▶ **Exercise prompt**: All lines of the entries with "methylideneamino" in them must be listed.

▶ **Source data**:
══════════════════════════════
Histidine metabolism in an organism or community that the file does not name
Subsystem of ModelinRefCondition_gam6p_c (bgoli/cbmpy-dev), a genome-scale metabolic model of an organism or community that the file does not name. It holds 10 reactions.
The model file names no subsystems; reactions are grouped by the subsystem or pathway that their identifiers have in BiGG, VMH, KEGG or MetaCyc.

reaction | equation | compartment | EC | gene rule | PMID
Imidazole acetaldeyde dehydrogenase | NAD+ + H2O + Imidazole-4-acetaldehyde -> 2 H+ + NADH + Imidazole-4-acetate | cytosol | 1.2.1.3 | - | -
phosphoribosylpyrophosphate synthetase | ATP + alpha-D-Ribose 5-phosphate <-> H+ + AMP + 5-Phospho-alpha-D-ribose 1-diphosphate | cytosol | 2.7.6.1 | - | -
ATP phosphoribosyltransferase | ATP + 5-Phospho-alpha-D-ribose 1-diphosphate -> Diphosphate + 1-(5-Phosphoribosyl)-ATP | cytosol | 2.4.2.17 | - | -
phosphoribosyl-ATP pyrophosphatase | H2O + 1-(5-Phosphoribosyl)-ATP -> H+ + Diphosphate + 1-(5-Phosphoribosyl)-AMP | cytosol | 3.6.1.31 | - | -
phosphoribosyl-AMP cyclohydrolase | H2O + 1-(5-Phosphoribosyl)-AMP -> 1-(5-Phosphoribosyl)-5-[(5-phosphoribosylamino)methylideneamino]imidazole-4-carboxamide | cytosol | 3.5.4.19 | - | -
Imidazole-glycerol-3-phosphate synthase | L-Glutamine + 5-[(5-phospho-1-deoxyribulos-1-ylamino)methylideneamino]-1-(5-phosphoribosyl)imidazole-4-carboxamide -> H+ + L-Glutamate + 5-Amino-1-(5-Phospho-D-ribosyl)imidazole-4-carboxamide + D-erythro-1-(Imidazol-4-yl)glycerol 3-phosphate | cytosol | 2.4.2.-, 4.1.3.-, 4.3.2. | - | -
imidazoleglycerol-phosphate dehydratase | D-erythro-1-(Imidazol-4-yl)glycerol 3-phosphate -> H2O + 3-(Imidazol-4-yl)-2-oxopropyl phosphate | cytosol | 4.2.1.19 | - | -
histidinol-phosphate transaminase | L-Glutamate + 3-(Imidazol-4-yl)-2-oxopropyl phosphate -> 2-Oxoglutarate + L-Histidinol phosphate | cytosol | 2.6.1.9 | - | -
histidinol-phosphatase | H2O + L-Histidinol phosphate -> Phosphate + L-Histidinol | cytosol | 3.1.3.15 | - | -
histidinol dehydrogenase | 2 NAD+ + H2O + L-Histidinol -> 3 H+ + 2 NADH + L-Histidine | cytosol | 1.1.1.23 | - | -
══════════════════════════════
▶ **Response to the exercise**:
phosphoribosyl-AMP cyclohydrolase | H2O + 1-(5-Phosphoribosyl)-AMP -> 1-(5-Phosphoribosyl)-5-[(5-phosphoribosylamino)methylideneamino]imidazole-4-carboxamide | cytosol | 3.5.4.19 | - | -
Imidazole-glycerol-3-phosphate synthase | L-Glutamine + 5-[(5-phospho-1-deoxyribulos-1-ylamino)methylideneamino]-1-(5-phosphoribosyl)imidazole-4-carboxamide -> H+ + L-Glutamate + 5-Amino-1-(5-Phospho-D-ribosyl)imidazole-4-carboxamide + D-erythro-1-(Imidazol-4-yl)glycerol 3-phosphate | cytosol | 2.4.2.-, 4.1.3.-, 4.3.2. | - | -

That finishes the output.